[WHAT THE TASK REQUIRES] Among the entries below, please repeat exactly and only the lines from the line containing "Yoshida K et al. The" to the line containing "Yoshida K et al. myo-Inositol", both lines included.

[DATASET ENTRIES]
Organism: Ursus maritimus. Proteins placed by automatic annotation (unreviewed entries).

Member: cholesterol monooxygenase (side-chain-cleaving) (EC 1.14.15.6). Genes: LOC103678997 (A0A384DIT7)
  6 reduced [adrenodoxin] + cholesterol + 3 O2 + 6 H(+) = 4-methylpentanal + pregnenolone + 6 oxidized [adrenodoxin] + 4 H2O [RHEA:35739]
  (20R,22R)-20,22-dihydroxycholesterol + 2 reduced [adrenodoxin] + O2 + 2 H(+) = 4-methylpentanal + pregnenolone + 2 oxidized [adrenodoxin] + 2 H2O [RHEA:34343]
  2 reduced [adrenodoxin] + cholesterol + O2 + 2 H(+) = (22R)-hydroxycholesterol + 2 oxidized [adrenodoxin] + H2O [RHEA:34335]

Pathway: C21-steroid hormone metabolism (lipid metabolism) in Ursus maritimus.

...

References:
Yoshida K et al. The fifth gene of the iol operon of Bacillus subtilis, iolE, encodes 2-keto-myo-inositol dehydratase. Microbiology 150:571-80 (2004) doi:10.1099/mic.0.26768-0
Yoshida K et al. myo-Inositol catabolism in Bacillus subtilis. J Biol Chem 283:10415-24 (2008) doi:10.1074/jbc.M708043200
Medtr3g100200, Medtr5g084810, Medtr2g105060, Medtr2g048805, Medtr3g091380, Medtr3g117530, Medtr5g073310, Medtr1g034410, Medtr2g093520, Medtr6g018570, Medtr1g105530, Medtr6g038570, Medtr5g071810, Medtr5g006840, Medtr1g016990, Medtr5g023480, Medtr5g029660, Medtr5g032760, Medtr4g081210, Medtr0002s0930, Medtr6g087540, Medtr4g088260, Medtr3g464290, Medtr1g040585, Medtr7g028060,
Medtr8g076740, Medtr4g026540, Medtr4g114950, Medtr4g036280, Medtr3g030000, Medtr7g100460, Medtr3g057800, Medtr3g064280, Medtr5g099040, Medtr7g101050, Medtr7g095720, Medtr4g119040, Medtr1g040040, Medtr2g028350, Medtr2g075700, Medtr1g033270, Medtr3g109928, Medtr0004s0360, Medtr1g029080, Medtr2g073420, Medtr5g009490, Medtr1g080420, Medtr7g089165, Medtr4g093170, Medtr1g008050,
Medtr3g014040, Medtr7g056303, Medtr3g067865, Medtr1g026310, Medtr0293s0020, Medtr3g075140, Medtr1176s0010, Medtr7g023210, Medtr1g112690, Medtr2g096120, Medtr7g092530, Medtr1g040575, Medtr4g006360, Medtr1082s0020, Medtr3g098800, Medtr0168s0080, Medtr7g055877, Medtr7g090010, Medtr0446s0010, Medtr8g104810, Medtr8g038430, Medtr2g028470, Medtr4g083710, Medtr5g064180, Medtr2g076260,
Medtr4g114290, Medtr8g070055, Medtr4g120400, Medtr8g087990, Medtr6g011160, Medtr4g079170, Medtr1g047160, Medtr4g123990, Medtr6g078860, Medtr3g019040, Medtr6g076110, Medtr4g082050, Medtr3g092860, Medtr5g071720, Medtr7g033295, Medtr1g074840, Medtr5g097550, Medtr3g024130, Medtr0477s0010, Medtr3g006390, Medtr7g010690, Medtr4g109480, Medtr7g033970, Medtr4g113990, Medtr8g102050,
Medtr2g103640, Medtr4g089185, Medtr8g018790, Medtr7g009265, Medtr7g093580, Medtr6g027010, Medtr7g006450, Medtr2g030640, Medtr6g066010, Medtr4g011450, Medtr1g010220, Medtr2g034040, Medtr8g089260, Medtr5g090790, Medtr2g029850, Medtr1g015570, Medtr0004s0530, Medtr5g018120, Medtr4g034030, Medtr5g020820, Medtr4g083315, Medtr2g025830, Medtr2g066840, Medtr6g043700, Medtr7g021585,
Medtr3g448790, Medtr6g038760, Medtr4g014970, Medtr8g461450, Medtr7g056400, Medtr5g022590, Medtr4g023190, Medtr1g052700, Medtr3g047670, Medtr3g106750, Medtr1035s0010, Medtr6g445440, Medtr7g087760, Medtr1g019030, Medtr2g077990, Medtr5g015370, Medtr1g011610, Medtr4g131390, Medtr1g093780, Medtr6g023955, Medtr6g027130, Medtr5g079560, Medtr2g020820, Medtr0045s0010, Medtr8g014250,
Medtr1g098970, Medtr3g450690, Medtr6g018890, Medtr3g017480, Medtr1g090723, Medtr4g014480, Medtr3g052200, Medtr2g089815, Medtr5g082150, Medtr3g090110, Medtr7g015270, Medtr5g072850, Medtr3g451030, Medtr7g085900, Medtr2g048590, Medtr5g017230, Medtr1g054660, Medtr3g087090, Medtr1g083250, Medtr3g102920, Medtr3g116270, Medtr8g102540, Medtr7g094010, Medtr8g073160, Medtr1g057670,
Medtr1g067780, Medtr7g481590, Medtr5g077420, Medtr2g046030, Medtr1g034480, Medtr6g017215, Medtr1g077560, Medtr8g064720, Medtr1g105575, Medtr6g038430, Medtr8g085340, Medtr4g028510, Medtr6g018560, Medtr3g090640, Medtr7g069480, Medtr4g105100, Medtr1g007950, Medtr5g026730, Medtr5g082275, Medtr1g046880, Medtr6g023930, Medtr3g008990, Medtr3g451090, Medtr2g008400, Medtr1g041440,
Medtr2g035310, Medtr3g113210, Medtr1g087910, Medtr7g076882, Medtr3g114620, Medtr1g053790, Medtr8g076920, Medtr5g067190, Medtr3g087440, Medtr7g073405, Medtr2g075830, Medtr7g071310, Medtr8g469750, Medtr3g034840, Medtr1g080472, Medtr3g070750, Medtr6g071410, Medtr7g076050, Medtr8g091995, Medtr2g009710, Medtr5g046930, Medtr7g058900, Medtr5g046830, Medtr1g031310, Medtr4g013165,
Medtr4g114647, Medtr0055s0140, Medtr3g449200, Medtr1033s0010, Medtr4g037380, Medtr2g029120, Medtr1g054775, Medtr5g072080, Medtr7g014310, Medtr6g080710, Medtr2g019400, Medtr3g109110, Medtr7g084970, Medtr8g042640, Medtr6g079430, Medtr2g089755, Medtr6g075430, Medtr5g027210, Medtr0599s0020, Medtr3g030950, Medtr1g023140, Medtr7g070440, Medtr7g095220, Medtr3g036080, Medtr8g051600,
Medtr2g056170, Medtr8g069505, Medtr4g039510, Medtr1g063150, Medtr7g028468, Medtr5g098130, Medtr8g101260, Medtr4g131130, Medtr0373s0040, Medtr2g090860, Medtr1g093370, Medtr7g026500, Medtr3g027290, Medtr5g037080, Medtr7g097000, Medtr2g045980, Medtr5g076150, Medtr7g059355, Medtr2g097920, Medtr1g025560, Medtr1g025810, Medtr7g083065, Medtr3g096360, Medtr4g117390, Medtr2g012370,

[ANSWER BOX]
Yoshida K et al. The fifth gene of the iol operon of Bacillus subtilis, iolE, encodes 2-keto-myo-inositol dehydratase. Microbiology 150:571-80 (2004) doi:10.1099/mic.0.26768-0
Yoshida K et al. myo-Inositol catabolism in Bacillus subtilis. J Biol Chem 283:10415-24 (2008) doi:10.1074/jbc.M708043200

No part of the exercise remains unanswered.